Hi Res
Two corrections to my previous post.
- Yes, I meant S5 http://meyerweb.com/eric/tools/s5/ (that M5 was a typo)
- When I said "HTML for the screen" meaning HTML in broader sense, I should have also mentioned templates, CSS, JavaScript and many other!
You said:
> The S5 package [...] rendered very nicely on a range of browsers, [...]. The big drawback is the lack of a convenient WYSIWYG presentation editor - you have to understand HTML, CSS and JavaScript and edit the raw HTML of your presentation.
I thought having no GUI is the whole idea.
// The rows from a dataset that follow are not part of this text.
Lysine degradation - Lysinibacillus sp. 2017
KEGG pathway lyz00310
Organism: Lysinibacillus sp. 2017 (Prokaryotes > Bacteria > Bacilli > Lysinibacillus)
Class: Metabolism > Amino acid metabolism

Reactions:
- (S)-3-Hydroxybutanoyl-CoA <=> Acetoacetyl-CoA. (S)-3-Hydroxybutanoyl-CoA + NAD+ <=> Acetoacetyl-CoA + NADH + H+ (R01975, EC 1.1.1.35). Catalysed by 3-hydroxyacyl-CoA dehydrogenase: DCE79_07655.
- Acetoacetyl-CoA => Acetyl-CoA. 2 Acetyl-CoA <=> CoA + Acetoacetyl-CoA (R00238, EC 2.3.1.9). Catalysed by acetyl-CoA C-acetyltransferase: DCE79_02225, DCE79_04985, DCE79_05370.
- [Dihydrolipoyllysine-residue succinyltransferase] S-glutaryldihydrolipoyllysine => Glutaryl-CoA. Glutaryl-CoA + Enzyme N6-(dihydrolipoyl)lysine <=> CoA + [Dihydrolipoyllysine-residue succinyltransferase] S-glutaryldihydrolipoyllysine (R02571, EC 2.3.1.61). Catalysed by 2-oxoglutarate dehydrogenase E2 component (dihydrolipoamide succinyltransferase): DCE79_08760.
- Enzyme N6-(dihydrolipoyl)lysine => Enzyme N6-(lipoyl)lysine. Enzyme N6-(dihydrolipoyl)lysine + NAD+ <=> Enzyme N6-(lipoyl)lysine + NADH + H+ (R07618, EC 1.8.1.4). Catalysed by dihydrolipoyl dehydrogenase: lpdA (DCE79_10975), lpdA (DCE79_06205), lpdA (DCE79_03630).
- D-Lysine <=> 6-Amino-2-oxohexanoate. D-Lysine + 2-Oxo acid <=> 6-Amino-2-oxohexanoate + D-Amino acid (R02851, EC 2.6.1.21). Catalysed by D-alanine transaminase: dat (DCE79_13620).
- 4-Trimethylammoniobutanal => 4-Trimethylammoniobutanoate. 4-Trimethylammoniobutanal + NAD+ + H2O <=> 4-Trimethylammoniobutanoate + NADH + H+ (R03283, EC 1.2.1.3). Catalysed by aldehyde dehydrogenase (NAD+): DCE79_03375.
One subsystem of 84112.3 (emmamglass/PATHGENN), a genome-scale metabolic model of Eggerthella lenta: 9 reactions and 55 genes.
The model file names no subsystems; reactions are grouped by the subsystem or pathway that their identifiers have in BiGG, VMH, KEGG or MetaCyc.

1. Complex_II, EC 1.3.5.1
   Succinate + Q ⇌ Fumarate + QH2  (cytosol)
   Genes: spl:Spea_0340 or eyy:EGYY_02970 or tped:TPE_2237 or ele:Elen_0288 or aeq:AEQU_0279 or cbac:JI75_08620 or aamb:D1866_05770 or ele:Elen_1395 or ele:Elen_0253 or abae:CL176_00560 or ele:Elen_0183 or ele:Elen_0172 or ele:Elen_0071 or tjr:TherJR_0234 or dap:Dacet_2168 or eyy:EGYY_08670 or ddt:AAY81_03375 or ccu:Ccur_01750 or shew:CKQ84_21575 or ele:Elen_2826 or gtl:EP073_10910 or ele:Elen_2698 or ele:Elen_0166 or shi:Shel_03140 or pxv:FXF36_03685 or gpa:GPA_16210 or eyy:EGYY_07400 or eyy:EGYY_24610 or ele:Elen_0208 or amt:Amet_3863 or acel:acsn021_35790 or ele:Elen_2796 or ele:Elen_0124 or ele:Elen_3021 or ele:Elen_2354 or eyy:EGYY_08100 or cbac:JI75_04550 or ddt:AAY81_06735 or aeq:AEQU_0199 or caba:SBC2_75270 or ele:Elen_0086 or ele:Elen_0486 or ele:Elen_2817 or eyy:EGYY_08830 or ele:Elen_0988 or eyy:EGYY_03360 or ele:Elen_0629 or ele:Elen_0125

2. Fumarate Hydratase, EC 4.2.1.2
   L-Malate ⇌ H2O + Fumarate  (cytosol)
   Genes: ele:Elen_1144 or ele:Elen_1143

3. Malate Dehydrogenase (Nad), EC 1.1.1.299, 1.1.1.37
   NAD + L-Malate ⇌ NADH + Oxaloacetate + H+  (cytosol)
   Genes: ele:Elen_1140

4. Citrate Synthase, EC 2.3.3.1, 2.3.3.16, 2.3.3.3
   H2O + Acetyl-CoA + Oxaloacetate → CoA + H+ + Citrate  (cytosol)
   Genes: ele:Elen_0085

5. Aconitate Hydratase, EC 4.2.1.3, 4.2.1.4
   Citrate ⇌ H2O + cis-Aconitate  (cytosol)
   Genes: ele:Elen_2333

6. Aconitate Hydratase, Cytoplasmic, Putative / Citrate Hydro-Lyase/Aconitase, Putative, EC 4.2.1.3
   cis-Aconitate + H2O ⇌ Isocitrate  (cytosol)
   Genes: ele:Elen_2333

7. Isocitrate dehydrogenase (NAD+), EC 1.1.1.286, 1.1.1.41
   Isocitrate + NAD → NADH + CO2 + 2-Oxoglutarate  (cytosol)
   Genes: ele:Elen_2334

8. Isocitrate:Nadp+ Oxidoreductase, EC 1.1.1.42
   NADP + Isocitrate ⇌ NADPH + H+ + Oxalosuccinate  (cytosol)
   Genes: ele:Elen_1459

9. IDH (ambiguous), EC 1.1.1.42, 4.1.1.-
   Oxalosuccinate + H+ → CO2 + 2-Oxoglutarate  (cytosol)
   Genes: ele:Elen_1459

Subsystem: Citrate cycle (TCA cycle)
One subsystem of P2_D5 (Mvgnu/glyclact), a genome-scale metabolic model of an organism or community that the file does not name: 19 reactions and 28 genes.
The model file names no subsystems; reactions are grouped by the subsystem or pathway that their identifiers have in BiGG, VMH, KEGG or MetaCyc.

1. Aminopropanol dehydrogenase reversible, EC 1.1.1.75, 2.3.1.37
   Aminoacetone + H+ + NADH <-> 1-Aminopropan-2-ol + NAD+  (cytosol)
   Genes: NAIGPMMC_00698

2. Aspartate kinase, EC 2.7.2.4
   L-Aspartate + ATP <-> 4-Phospho-L-aspartate + ADP  (cytosol)
   Genes: NAIGPMMC_01524 or NAIGPMMC_02963 or NAIGPMMC_03858

3. Aspartate-semialdehyde dehydrogenase, EC 1.2.1.11
   L-Aspartate 4-semialdehyde + NADP+ + Phosphate <-> 4-Phospho-L-aspartate + H+ + NADPH  (cytosol)
   Genes: NAIGPMMC_01978 or NAIGPMMC_03470

4. L-allo-threonine dehydrogenase, EC 1.1.1.381
   L-Allo-threonine + NADP+ <-> L-2-Amino-3-oxobutanoate + H+ + NADPH  (cytosol)
   Genes: NAIGPMMC_00465 or NAIGPMMC_01255

5. Homoserine dehydrogenase (NADPH), EC 1.1.1.3
   L-Homoserine + NADP+ <-> L-Aspartate 4-semialdehyde + H+ + NADPH  (cytosol)
   Genes: NAIGPMMC_02963 or NAIGPMMC_03858

6. Dihydrodipicolinate synthase
   L-Aspartate 4-semialdehyde + Pyruvate -> 2,3-Dihydrodipicolinate + 2 H2O + H+  (cytosol)
   Genes: NAIGPMMC_01185 or NAIGPMMC_02868 or NAIGPMMC_04133 or NAIGPMMC_04277

7. Dihydrodipicolinate reductase (NADPH), EC 1.3.1.26
   2,3-Dihydrodipicolinate + H+ + NADPH -> NADP+ + 2,3,4,5-Tetrahydrodipicolinate  (cytosol)
   Genes: NAIGPMMC_02944

8. Tetrahydrodipicolinate succinylase, EC 2.3.1.117
   H2O + Succinyl-CoA + 2,3,4,5-Tetrahydrodipicolinate -> CoA + N-Succinyl-2-L-amino-6-oxoheptanedioate  (cytosol)
   Genes: NAIGPMMC_02829

9. Succinyldiaminopimelate transaminase, EC 2.6.1.17
   2-Oxoglutarate + N-Succinyl-LL-2,6-diaminoheptanedioate <-> L-Glutamate + N-Succinyl-2-L-amino-6-oxoheptanedioate  (cytosol)
   Genes: NAIGPMMC_00864 or NAIGPMMC_02042 or NAIGPMMC_02529 or NAIGPMMC_03343

10. Homoserine kinase, EC 2.7.1.39
   ATP + L-Homoserine -> ADP + H+ + O-Phospho-L-homoserine  (cytosol)
   Genes: NAIGPMMC_02962

11. Threonine synthase, EC 4.2.3.1
   H2O + O-Phospho-L-homoserine -> Phosphate + L-Threonine  (cytosol)
   Genes: NAIGPMMC_02961

12. Threonine aldolase, EC 4.1.2.48, 4.1.2.5
   L-Threonine -> Acetaldehyde + Glycine  (cytosol)
   Genes: NAIGPMMC_02507 or NAIGPMMC_04055

13. Phospho-L-threonine phosphatase (periplasmic), EC 3.1.3
   H2O + L-Threonine O-3-phosphate -> Phosphate + L-Threonine  (periplasm)

14. Succinyl-diaminopimelate desuccinylase, EC 3.5.1.18
   H2O + N-Succinyl-LL-2,6-diaminoheptanedioate -> LL-2,6-Diaminoheptanedioate + Succinate  (cytosol)
   Genes: NAIGPMMC_01762 or NAIGPMMC_04140

15. Diaminopimelate epimerase, EC 5.1.1.7
   LL-2,6-Diaminoheptanedioate <-> Meso-2,6-Diaminoheptanedioate  (cytosol)
   Genes: NAIGPMMC_02753

16. Diaminopimelate decarboxylase, EC 4.1.1.20
   Meso-2,6-Diaminoheptanedioate + H+ -> CO2 + L-Lysine  (cytosol)
   Genes: NAIGPMMC_02325

17. Lysine 2,3-aminomutase, EC 5.4.3.2
   L-Lysine <-> (3S)-3,6-Diaminohexanoate  (cytosol)
   Genes: NAIGPMMC_01645

18. Lysine decarboxylase, EC 4.1.1.18
   H+ + L-Lysine -> 1,5-Diaminopentane + CO2  (cytosol)
   Genes: NAIGPMMC_02808

19. L-allo-Threonine Aldolase
   L-Allo-threonine -> Acetaldehyde + Glycine  (cytosol)
   Genes: NAIGPMMC_02507 or NAIGPMMC_04055

Subsystem: Threonine and Lysine Metabolism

Not to get distracted in presentation details rather concentrate on the structure and content. The framework will look after the design/layout. The same reason for LaTeX, for example. Anyway the discussion GUI or no GUI will take us off topic.
Back to topic, you wrote:
> For many of us, I think the problem is that we need to have one document do multiple jobs. We need to:
> Present in a face-to-face lecture, with a slideshow to keep us on track and show visual materials Present online, in both webinars and recorded format
> Allow students to view the material online,
> ...
I would say, not _one_ document which does all, rather one _source_ document which can be converted to different final formats. That is a much bigger problem than creating screen-only (HTML & Co) documents. If people have given up on that and fall back to Powerpoints, no point in talking about advance work-flows.
So, we meet in "Teaching with Moodle", talking about converting Powerpoints! (to what?)